Fomento made this statement just after the event it organized with Cepyme, the Spanish employers' association for small and medium-sized businesses, the Confederation of Businessmen of Galicia, and the UGT (General Union of Workers' Unions) on the current financial market and Spanish SMEs. "[The €75 billion] is 50% of the credit that Sabadell gives to SMEs, which amounts to €150 billion," Sánchez Llibre reiterated. The meeting, which also included the Chambers of Commerce of the Valencian Community and Catalonia, served as a demonstration of a united front against BBVA's proposed takeover of Sabadell. "The operation provoked a unanimous social response against it," said Sabadell sources.

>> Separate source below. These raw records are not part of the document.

## Modules complete in this genome
  Fatty acid biosynthesis, elongation (M00083)
34. Decanoyl-[acyl-carrier protein]:malonyl-CoA C-acyltransferase(decarboxylating, oxoacyl- and enoyl-reducing and thioester-hydrolysing), EC 1.3.1.10, 2.3.1.85
   H(+) + trans-Dec-2-enoyl-[acp] + NADPH <-> decanoyl-[acyl-carrier protein] + NADP(+)  (intracellular)
   Genes: SGGBAA2069_c03250

35. Decanoyl-[acyl-carrier protein]:malonyl-CoA C-acyltransferase(decarboxylating, oxoacyl- and enoyl-reducing), EC 1.3.1.9, 2.3.1.86
   H(+) + NADH(2-) + trans-Dec-2-enoyl-[acp] <-> decanoyl-[acyl-carrier protein] + NAD(+)  (intracellular)
   Genes: SGGBAA2069_c03250

36. Decanoyl-[acyl-carrier protein]:malonyl-[acyl-carrier-protein] C-acyltransferase (decarboxylating), EC 2.3.1.179, 2.3.1.180, 2.3.1.41, 2.3.1.85, 2.3.1.86
   CO(2) + 3-Oxododecanoyl-[acp] + holo-[acyl-carrier protein] <-> decanoyl-[acyl-carrier protein] + carboxyacetyl-[acyl-carrier protein]  (intracellular)
   Genes: SGGBAA2069_c03280

37. Octanoyl-[acyl-carrier protein]:malonyl-[acyl-carrier-protein] C-acyltransferase (decarboxylating), EC 2.3.1.179, 2.3.1.180, 2.3.1.41, 2.3.1.85, 2.3.1.86
   CO(2) + 3-Oxodecanoyl-[acp] + holo-[acyl-carrier protein] <-> carboxyacetyl-[acyl-carrier protein] + octanoyl-[acyl-carrier protein]  (intracellular)
   Genes: SGGBAA2069_c03280

38. hexanoyl-[acyl-carrier protein]:malonyl-[acyl-carrier-protein] C-acyltransferase (decarboxylating), EC 2.3.1.179, 2.3.1.180, 2.3.1.41, 2.3.1.85, 2.3.1.86
   CO(2) + 3-Oxooctanoyl-[acp] + holo-[acyl-carrier protein] <-> carboxyacetyl-[acyl-carrier protein] + Hexanoyl-[acp]  (intracellular)
   Genes: SGGBAA2069_c03280

39. Hexanoyl-[acyl-carrier protein]:malonyl-CoA C-acyltransferase(decarboxylating, oxoacyl- and enoyl-reducing), EC 1.3.1.9, 2.3.1.86
   H(+) + NADH(2-) + trans-Hex-2-enoyl-[acp] <-> Hexanoyl-[acp] + NAD(+)  (intracellular)
   Genes: SGGBAA2069_c03250

40. Hexanoyl-[acyl-carrier protein]:oxoacyl- and enoyl-reducing and thioester-hydrolysing), EC 1.3.1.10, 2.3.1.85
   H(+) + trans-Hex-2-enoyl-[acp] + NADPH <-> Hexanoyl-[acp] + NADP(+)  (intracellular)
   Genes: SGGBAA2069_c03250

41. Octanoyl-[acyl-carrier protein]:malonyl-CoA C-acyltransferase(decarboxylating, oxoacyl- and enoyl-reducing and thioester-hydrolysing), EC 1.3.1.10, 2.3.1.85
   H(+) + trans-Oct-2-enoyl-[acp] + NADPH <-> NADP(+) + octanoyl-[acyl-carrier protein]  (intracellular)
   Genes: SGGBAA2069_c03250

42. Butyryl-[acyl-carrier protein]:malonyl-CoA C-acyltransferase(decarboxylating, oxoacyl- and enoyl-reducing and thioester-hydrolysing), EC 1.3.1.10
   H(+) + But-2-enoyl-[acyl-carrier protein] + NADPH <-> Butyryl-[acp] + NADP(+)  (intracellular)
   Genes: SGGBAA2069_c03250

Sánchez Llibre also expressed confidence that the National Court will rule favorably on the appeal filed by Foment del Treball against the decision of the National Commission of Markets and Competition (CNMC) not to take its point of view into account during its analysis. The employers' association's allegations regarding the takeover bid for Sabadell were rejected by the CNMC, a decision against which the employers' association filed an appeal with the National Court, which was accepted on March 12.
Pimec also estimates the impact
For its part, the president of the Pime Observatory of Pimec, Oriol Amat, has also presented here today a report in which the possible loss of employment derived from the takeover and an office tank of between 50% and 10,600 workers are estimated. 75%, which would be equivalent to between 589 and 883 tancade branches. Regarding credit, the Pimec report contemplates a decrease of 54,393 million euros, less than the Fomento calculation. However, the SME employers have also denounced, like Fomento, that the CNMC has not taken their appeal into account because they are not an affected party.

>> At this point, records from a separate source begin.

AGORA2 Lactobacillus parabuchneri DSM 5707 NBRC 107865: Arginine and proline metabolism
Organism: Lactobacillus parabuchneri DSM 5707 NBRC 107865
18 reactions and 20 genes.
Reactions are grouped by the subsystem they have in other AGORA2 strains.

1. 5-deoxyadenosine nuclosidase
   5-Deoxyadenosine + H2O => 5-deoxyribose + Adenine  (cytoplasm)

2. acetylornithine transaminase, EC 2.6.1.11
   N(2)-acetyl-L-ornithine + 2-Oxoglutarate <=> 2-acetamido-5-oxopentanoate + L-glutamate  (cytoplasm)
   Genes: FC51_RS04525

3. glutamate 5-kinase, EC 2.7.2.11
   ATP + L-glutamate => ADP + L-Glutamate 5-phosphate  (cytoplasm)
   Genes: FC51_RS09205

4. Glutamate-5-semialdehyde dehydrogenase, reversible, EC 1.2.1.41
   L-Glutamate 5-phosphate + H+ + NADPH <=> L-Glutamate 5-semialdehyde + NADP+ + phosphate  (cytoplasm)
   Genes: FC51_RS09200

5. ornithine transacetylase, EC 2.3.1.35
   N(2)-acetyl-L-ornithine + L-glutamate <=> N-acetyl-L-glutamate(2-) + Ornithine  (cytoplasm)
   Genes: FC51_RS04515

6. acetylglutamate kinase, EC 2.7.2.8
   N-acetyl-L-glutamate(2-) + ATP => N-acetyl-L-gamma-glutamyl phosphate(3-) + ADP  (cytoplasm)
   Genes: FC51_RS04520

7. Agmantine deiminase, EC 3.5.3.12
   agmatinium(2+) + H2O => N-Carbamoylputrescine + Ammonium  (cytoplasm)
   Genes: FC51_RS10755

8. amidase, EC 3.5.1.4
   4-Guanidinobutanamide + H2O => 4-Guanidinobutanoate + Ammonium  (cytoplasm)
   Genes: FC51_RS02690

9. amidase, EC 3.5.1.4
   H2O + 2-Phenylacetamide => Ammonium + phenylacetate  (cytoplasm)
   Genes: FC51_RS02690

10. amidase, EC 3.5.1.4
   Acetamide + H2O => Acetate + Ammonium  (cytoplasm)
   Genes: FC51_RS02690

11. amidase, EC 3.5.1.4
   Acrylamide + H2O => acrylate + Ammonium  (cytoplasm)
   Genes: FC51_RS02690

12. Arginine deiminase, EC 3.5.3.6
   L-arginine + H2O => L-citrulline + Ammonium  (cytoplasm)
   Genes: FC51_RS05470

13. Carbamate kinase, EC 2.7.2.2
   ATP + CO2 + Ammonium <=> ADP + Carbamoyl phosphate + 2 H+  (cytoplasm)
   Genes: FC51_RS05460

14. L-Erythro-4-Hydroxyglutamate:2-Oxoglutarate Aminotransferase, EC 2.6.1.1
   2-Oxoglutarate + erythro-4-hydroxy-L-glutamate(1-) => 4-hydroxy-2-oxoglutarate(2-) + L-glutamate  (cytoplasm)
   Genes: FC51_RS01520 or FC51_RS09295 or FC51_RS07075 or FC51_RS08935 or FC51_RS06130 or FC51_RS09855

15. 2-dehydro-3-deoxy-phosphogluconate aldolase, EC 4.1.2.14
   4-hydroxy-2-oxoglutarate(2-) <=> glyoxylate + Pyruvate  (cytoplasm)
   Genes: (FC51_RS07170 or FC51_RS11735 or FC51_RS03735) and (FC51_RS03735 or FC51_RS11735 or FC51_RS07170)

16. methylthioadenosine nucleosidase, EC 3.2.2.16
   5-Methylthioadenosine + H2O => 5-Methylthio-D-ribose + Adenine  (cytoplasm)
   Genes: FC51_RS07895 and FC51_RS07895

17. L-ProlineNADP+ 5-oxidoreductase, EC 1.5.1.2
   NADP+ + L-proline <=> 1-Pyrroline-5-carboxylate + 2 H+ + NADPH  (cytoplasm)
   Genes: FC51_RS06280

18. L-ProlineNAD+ 5-Oxidoreductase, EC 1.5.1.2, 1.5.99.8
   NAD+ + L-proline => 1-Pyrroline-5-carboxylate + 2 H+ + NADH  (cytoplasm)
   Genes: FC51_RS06280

"Sabadell is an integrative project throughout Spain and originating in Catalonia," Oliu recalled during the event at Pimec. "It's a bank capable of generating capital, with a sustainable dividend, and therefore provides a perfectly profitable investment," the bank's president asserted. "One in two SMEs in Spain and two in three in Catalonia are Sabadell customers," he added. "Sabadell shareholders aren't being given money; they're being offered an exchange for BBVA shares. Therefore, if the shareholder stays with Sabadell, they know they have the clients they want; but if they accept the takeover bid, they become shareholders in an international bank with interests in Mexico and Turkey" and many other countries. "It's better to move forward with our project than an alternative project," Oliu concluded.

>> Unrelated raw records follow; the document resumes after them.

One subsystem of Gut microbiome atlas model msp_0036, a genome-scale metabolic model of Bacteroides eggerthii (metagenomic species pangenome msp_0036): 6 reactions.
The model file names no subsystems; reactions are grouped by the subsystem or pathway that their identifiers have in BiGG, VMH, KEGG or MetaCyc.

reaction | equation | compartment | EC | gene rule | PMID
myo-Inositol 4-phosphate phosphahydrolase | H2O + Inositol 4-phosphate → Phosphate + H+ + L-Inositol | cytosol | 3.1.3.25 | - | -
ATP:5-dehydro-2-deoxy-D-gluconate 6-phosphotransferase | ATP + 5-Dehydro-2-deoxy-D-gluconate → ADP + DKHP | cytosol | 2.7.1.92 | - | -
1-Phosphatidyl-D-myo-inositol inositolphosphohydrolase | H2O + 1-Phosphatidyl-myo-inositol → Inositol 1-phosphate + 1,2-Diacyl-sn-glycerol | cytosol | 3.1.4.3, 4.6.1.13 | - | -
myo-Inositol 1-phosphate phosphahydrolase | H2O + Inositol 1-phosphate → Phosphate + H+ + L-Inositol | cytosol | 3.1.3.25 | - | -
ATP:1-Phosphatidyl-1D-myo-inositol 4-phosphotransferase | ATP + 1-Phosphatidyl-myo-inositol → ADP + Phosphatidylinositol 4-phosphate | cytosol | 2.7.1.67 | - | -
rxn12146 | 5-Deoxy glucuronic acid ⇌ DKH | cytosol | 5.3.1.- | - | -

Subsystem: Inositol phosphate metabolism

Goldman Sachs, the fifth largest shareholder
And in the middle of the takeover bid Investor movements continueGoldman Sachs has increased its stake in Banco Sabadell to 3.128% and is now the bank's fifth-largest shareholder, according to records from the National Securities Market Commission (CNMV). In less than two weeks, the US bank has gone from controlling 1.1% of the capital to 3.1%. It now holds 168.3 million shares, which at the bank's current share price are valued at €437.8 million. Goldman Sachs is therefore the fifth-largest shareholder, behind BlackRock, which holds 6.5% of the share capital, the insurance company Zurich (4.1%), Dimensional Fund Advisors (3.75%), and investor David Martínez (3.49%).